◆ **EXERCISE DETAILS**
Only a number is expected: how many lines in these records mention the word "Paper"?

◆ **EXERCISE DATA**
========

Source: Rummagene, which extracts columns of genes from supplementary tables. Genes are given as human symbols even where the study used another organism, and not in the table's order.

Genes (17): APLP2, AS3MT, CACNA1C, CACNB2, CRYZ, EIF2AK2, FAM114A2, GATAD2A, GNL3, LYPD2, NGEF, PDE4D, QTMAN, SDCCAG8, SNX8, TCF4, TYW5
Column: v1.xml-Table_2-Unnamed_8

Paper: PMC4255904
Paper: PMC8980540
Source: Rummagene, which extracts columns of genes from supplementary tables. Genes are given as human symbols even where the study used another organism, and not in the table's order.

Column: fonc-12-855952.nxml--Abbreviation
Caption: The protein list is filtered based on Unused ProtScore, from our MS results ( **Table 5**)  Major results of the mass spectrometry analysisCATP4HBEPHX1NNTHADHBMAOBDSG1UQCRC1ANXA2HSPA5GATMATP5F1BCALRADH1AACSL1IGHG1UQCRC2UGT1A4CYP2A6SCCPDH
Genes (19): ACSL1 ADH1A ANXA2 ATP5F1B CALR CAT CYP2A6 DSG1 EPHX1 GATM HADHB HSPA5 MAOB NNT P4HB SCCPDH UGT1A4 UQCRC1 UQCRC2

========

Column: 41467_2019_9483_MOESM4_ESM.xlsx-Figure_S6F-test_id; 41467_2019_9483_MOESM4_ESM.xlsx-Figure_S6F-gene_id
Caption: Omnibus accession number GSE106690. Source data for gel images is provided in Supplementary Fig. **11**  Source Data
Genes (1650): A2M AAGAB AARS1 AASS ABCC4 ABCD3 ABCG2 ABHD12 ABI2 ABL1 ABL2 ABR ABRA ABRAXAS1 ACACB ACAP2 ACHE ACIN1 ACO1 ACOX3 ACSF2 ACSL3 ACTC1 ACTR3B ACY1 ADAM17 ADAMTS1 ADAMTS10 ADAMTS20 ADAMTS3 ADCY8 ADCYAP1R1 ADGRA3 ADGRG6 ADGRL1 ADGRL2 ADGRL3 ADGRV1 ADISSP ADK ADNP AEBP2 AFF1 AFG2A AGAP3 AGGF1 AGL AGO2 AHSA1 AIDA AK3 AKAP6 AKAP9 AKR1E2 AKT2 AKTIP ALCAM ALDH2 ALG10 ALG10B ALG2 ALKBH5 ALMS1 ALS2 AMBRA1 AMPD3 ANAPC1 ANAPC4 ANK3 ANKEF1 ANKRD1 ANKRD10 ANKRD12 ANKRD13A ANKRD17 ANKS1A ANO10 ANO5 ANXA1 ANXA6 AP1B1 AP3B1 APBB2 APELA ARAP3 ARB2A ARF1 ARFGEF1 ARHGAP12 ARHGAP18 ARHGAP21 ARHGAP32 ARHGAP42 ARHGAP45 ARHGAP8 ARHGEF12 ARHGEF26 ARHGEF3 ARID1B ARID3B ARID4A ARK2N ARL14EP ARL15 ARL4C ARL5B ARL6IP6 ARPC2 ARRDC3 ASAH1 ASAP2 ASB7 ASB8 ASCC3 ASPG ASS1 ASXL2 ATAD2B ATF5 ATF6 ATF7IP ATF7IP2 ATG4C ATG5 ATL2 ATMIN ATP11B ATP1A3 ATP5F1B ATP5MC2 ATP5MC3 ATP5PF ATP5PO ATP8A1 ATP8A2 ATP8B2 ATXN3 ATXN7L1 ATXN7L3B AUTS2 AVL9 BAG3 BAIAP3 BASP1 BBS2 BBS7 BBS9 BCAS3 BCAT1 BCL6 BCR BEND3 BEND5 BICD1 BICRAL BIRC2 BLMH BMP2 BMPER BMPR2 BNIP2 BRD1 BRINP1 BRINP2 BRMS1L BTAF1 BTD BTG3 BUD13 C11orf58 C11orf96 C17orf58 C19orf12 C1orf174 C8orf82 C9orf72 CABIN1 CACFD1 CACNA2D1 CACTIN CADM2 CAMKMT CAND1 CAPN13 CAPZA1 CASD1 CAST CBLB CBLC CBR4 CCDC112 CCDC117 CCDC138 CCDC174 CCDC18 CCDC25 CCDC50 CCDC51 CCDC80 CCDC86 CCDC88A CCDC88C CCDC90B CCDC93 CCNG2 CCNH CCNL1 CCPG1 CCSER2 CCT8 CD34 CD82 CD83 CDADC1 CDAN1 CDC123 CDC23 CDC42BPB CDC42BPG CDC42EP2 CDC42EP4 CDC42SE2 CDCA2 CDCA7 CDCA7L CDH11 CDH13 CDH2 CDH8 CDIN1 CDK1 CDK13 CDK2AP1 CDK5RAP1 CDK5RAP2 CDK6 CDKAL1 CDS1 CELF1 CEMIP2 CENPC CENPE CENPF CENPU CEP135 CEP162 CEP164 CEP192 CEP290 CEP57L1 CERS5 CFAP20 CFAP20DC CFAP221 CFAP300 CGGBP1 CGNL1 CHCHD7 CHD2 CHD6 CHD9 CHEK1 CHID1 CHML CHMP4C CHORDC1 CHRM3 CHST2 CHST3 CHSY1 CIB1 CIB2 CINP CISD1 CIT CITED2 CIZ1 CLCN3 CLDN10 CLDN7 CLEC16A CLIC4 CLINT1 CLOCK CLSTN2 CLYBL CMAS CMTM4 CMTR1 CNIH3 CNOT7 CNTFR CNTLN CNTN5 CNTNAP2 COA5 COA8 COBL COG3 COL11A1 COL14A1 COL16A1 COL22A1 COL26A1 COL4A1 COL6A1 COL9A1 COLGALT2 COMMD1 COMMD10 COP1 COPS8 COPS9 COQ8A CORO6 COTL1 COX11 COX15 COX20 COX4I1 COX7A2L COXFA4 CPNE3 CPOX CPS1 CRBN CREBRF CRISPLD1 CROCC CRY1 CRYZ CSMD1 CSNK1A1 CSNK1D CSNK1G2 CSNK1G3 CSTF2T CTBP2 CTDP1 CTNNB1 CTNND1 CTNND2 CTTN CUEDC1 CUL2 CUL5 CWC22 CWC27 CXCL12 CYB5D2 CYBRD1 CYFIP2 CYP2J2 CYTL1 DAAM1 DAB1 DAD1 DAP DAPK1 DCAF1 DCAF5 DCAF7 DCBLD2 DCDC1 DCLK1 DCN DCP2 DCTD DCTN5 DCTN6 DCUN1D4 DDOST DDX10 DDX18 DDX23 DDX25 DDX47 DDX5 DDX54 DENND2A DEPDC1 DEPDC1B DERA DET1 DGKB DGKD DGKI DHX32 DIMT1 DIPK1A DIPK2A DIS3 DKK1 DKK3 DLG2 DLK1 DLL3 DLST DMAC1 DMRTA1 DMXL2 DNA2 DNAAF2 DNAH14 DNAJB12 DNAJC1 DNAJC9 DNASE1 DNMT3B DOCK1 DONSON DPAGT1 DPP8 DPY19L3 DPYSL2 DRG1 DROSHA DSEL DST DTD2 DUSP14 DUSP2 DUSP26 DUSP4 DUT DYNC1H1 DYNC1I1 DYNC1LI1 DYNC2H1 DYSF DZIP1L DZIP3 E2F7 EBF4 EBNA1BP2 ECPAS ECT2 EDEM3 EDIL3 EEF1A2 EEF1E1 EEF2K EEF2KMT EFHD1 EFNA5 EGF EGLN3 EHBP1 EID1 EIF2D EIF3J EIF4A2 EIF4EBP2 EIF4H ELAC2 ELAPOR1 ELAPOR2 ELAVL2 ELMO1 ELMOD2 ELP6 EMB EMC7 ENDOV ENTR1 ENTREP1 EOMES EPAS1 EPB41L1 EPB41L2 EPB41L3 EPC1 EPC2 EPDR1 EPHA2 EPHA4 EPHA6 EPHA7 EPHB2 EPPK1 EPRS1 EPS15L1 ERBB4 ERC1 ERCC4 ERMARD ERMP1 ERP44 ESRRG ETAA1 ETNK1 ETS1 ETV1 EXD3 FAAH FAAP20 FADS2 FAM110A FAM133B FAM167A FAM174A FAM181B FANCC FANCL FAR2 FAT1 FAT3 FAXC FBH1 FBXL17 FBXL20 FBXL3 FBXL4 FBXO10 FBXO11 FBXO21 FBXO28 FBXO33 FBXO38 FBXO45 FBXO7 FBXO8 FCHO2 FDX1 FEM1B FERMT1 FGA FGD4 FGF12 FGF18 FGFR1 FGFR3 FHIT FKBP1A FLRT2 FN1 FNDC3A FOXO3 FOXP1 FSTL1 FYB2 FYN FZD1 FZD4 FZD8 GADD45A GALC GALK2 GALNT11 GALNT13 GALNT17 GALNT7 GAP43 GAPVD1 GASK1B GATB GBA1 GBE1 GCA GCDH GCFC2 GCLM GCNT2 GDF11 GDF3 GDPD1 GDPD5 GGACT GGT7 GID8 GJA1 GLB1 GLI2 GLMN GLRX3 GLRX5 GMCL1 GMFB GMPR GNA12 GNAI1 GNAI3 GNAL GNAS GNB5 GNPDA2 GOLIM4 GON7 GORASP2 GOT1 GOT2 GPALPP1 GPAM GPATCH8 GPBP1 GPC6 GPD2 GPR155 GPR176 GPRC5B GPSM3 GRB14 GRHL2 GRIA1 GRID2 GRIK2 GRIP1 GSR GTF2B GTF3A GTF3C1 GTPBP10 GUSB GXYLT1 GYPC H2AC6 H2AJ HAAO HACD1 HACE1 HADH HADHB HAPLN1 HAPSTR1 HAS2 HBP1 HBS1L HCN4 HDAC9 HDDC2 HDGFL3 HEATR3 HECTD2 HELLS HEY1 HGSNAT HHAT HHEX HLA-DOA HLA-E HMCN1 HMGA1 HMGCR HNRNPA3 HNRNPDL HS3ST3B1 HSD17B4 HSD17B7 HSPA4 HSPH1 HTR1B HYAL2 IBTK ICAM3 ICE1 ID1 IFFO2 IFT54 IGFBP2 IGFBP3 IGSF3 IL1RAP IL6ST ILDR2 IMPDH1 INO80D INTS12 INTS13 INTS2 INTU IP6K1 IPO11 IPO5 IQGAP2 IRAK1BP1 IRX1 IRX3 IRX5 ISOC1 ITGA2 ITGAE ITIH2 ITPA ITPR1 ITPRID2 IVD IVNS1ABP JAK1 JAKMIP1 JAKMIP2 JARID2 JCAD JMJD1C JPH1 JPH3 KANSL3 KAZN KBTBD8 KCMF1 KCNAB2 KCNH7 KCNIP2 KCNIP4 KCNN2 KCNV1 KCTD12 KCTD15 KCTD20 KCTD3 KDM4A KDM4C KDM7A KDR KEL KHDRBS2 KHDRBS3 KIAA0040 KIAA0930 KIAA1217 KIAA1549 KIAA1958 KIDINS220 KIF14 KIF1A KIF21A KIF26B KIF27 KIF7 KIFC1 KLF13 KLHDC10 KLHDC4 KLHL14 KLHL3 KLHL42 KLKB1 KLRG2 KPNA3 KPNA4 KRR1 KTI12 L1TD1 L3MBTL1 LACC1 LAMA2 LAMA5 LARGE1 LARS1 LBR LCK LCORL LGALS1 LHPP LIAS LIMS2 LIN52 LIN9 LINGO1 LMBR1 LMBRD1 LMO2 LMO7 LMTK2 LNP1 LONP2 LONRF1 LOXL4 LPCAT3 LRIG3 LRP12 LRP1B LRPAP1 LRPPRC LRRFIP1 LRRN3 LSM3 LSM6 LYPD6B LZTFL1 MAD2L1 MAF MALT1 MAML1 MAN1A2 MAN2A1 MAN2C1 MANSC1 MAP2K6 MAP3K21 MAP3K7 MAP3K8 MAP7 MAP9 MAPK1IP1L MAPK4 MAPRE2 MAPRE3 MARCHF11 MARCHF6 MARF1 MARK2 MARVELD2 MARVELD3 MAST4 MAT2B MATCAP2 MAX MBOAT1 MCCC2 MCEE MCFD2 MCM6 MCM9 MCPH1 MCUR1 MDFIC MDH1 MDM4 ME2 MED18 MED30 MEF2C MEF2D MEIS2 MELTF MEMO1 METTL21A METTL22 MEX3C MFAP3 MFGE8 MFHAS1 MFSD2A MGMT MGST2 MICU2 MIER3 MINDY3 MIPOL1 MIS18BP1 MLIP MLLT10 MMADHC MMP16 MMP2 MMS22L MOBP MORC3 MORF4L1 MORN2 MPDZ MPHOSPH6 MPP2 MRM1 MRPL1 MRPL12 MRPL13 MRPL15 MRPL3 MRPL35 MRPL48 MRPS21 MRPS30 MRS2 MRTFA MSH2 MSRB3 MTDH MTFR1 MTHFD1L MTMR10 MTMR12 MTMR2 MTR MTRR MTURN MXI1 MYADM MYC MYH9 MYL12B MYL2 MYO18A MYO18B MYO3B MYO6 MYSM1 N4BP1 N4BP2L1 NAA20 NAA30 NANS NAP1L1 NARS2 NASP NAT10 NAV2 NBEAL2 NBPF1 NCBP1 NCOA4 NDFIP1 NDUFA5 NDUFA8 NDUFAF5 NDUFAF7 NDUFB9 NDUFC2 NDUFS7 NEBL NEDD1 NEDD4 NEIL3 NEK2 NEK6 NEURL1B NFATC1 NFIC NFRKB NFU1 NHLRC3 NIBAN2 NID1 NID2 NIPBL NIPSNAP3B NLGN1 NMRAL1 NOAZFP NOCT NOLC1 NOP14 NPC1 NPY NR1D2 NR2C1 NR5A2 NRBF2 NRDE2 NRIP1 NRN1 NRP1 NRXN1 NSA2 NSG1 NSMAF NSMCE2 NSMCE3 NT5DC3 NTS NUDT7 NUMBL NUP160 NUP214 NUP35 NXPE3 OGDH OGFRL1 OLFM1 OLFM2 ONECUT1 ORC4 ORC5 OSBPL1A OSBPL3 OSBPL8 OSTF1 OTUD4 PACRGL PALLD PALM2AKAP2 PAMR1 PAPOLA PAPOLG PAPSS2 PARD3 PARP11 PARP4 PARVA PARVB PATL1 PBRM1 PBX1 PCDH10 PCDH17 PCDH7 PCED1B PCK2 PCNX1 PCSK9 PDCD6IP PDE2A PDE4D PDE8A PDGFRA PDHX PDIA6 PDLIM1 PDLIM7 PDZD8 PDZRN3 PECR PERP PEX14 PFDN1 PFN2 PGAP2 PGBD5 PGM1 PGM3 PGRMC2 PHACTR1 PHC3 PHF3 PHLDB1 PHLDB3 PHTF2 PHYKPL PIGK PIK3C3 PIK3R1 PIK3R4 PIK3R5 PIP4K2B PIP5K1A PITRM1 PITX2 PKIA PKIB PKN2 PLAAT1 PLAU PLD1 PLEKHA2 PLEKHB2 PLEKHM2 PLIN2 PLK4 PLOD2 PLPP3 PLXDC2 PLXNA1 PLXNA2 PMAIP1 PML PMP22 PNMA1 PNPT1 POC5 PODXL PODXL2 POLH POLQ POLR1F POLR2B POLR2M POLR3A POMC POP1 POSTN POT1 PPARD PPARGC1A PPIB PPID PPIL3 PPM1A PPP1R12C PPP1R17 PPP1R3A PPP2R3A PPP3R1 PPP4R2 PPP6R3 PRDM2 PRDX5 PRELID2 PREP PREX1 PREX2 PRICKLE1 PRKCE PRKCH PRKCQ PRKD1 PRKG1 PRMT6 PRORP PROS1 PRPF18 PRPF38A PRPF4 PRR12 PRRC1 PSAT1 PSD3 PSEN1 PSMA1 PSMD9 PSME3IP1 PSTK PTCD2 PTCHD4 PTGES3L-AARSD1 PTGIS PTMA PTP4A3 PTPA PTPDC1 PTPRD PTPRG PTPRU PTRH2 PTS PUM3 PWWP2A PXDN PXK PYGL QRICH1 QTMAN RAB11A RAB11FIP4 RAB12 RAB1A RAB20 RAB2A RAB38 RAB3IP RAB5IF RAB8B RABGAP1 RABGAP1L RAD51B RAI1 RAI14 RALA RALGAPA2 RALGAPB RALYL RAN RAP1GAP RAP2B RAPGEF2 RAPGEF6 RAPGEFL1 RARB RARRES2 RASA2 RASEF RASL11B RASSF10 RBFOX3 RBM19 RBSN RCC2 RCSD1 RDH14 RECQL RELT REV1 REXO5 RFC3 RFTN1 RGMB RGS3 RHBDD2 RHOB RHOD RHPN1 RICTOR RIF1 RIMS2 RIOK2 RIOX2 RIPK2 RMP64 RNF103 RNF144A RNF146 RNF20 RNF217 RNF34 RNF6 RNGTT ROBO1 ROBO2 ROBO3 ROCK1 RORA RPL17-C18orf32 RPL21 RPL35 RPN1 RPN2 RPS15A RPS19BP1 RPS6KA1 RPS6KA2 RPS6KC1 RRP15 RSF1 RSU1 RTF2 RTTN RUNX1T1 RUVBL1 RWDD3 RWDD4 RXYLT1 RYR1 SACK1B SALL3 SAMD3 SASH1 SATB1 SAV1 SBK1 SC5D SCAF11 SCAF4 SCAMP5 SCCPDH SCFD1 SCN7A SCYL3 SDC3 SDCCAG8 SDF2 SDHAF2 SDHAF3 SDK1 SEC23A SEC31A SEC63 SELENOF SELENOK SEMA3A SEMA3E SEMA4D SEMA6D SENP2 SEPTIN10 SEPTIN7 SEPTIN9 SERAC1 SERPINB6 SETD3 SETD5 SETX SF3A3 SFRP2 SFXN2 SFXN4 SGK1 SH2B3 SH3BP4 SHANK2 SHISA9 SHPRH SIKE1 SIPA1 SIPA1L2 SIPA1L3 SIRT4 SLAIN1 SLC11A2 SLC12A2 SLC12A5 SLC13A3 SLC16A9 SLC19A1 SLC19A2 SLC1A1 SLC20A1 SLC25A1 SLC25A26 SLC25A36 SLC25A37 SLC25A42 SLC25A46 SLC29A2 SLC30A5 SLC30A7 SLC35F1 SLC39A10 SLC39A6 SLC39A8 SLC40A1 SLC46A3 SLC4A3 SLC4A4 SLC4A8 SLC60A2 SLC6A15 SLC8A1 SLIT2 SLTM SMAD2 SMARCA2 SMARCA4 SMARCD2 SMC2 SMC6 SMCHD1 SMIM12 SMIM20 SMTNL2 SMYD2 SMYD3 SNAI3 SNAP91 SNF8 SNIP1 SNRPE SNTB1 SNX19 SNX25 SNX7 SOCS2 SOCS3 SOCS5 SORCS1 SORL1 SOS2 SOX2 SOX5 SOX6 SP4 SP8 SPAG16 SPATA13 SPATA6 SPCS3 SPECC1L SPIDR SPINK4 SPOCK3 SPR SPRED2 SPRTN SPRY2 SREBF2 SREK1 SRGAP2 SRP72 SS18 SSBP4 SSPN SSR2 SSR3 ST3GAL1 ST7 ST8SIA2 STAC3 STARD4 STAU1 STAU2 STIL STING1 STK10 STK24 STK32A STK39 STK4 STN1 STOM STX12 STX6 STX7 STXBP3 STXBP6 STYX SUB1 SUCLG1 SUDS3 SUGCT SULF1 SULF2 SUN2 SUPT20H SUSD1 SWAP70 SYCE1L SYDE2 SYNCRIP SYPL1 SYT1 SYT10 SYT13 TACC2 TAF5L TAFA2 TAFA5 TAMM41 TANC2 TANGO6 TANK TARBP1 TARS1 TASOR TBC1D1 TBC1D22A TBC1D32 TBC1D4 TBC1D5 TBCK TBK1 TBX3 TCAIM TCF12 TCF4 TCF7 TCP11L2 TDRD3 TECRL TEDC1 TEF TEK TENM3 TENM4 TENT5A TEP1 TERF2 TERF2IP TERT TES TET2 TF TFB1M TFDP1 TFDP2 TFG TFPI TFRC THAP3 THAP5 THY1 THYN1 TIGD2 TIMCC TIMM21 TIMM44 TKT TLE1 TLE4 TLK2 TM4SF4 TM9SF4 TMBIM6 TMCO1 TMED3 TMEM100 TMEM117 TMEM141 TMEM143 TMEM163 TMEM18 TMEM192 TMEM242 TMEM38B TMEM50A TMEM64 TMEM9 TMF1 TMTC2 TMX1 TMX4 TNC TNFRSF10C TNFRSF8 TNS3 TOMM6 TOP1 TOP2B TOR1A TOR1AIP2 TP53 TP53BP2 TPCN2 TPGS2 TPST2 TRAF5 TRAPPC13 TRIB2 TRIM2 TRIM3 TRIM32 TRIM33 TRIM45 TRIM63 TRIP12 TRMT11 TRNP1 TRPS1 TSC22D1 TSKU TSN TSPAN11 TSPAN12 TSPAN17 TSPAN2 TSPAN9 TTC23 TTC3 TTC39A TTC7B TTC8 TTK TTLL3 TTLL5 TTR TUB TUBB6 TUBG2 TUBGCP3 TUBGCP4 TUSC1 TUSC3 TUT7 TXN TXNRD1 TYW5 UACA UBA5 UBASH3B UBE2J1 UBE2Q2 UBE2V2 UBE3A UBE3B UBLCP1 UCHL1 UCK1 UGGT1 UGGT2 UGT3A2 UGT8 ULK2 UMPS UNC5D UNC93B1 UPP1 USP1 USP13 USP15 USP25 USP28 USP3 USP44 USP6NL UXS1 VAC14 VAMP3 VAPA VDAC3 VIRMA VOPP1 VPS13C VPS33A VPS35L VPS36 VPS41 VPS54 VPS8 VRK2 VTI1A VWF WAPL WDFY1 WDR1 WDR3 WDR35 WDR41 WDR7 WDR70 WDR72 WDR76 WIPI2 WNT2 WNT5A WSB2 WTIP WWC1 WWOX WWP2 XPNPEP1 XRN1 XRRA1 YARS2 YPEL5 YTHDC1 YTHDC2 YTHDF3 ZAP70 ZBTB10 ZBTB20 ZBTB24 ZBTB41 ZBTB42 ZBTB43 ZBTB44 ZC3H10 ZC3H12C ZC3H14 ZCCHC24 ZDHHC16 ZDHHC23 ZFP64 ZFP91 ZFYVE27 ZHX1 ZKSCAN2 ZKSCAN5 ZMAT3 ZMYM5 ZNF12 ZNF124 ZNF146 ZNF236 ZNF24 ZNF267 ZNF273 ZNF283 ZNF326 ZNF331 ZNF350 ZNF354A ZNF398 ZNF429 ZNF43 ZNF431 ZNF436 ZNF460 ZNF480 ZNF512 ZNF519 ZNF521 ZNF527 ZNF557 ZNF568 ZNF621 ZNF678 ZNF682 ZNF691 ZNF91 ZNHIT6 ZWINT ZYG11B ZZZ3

========

◆ **WORKED SOLUTION**
2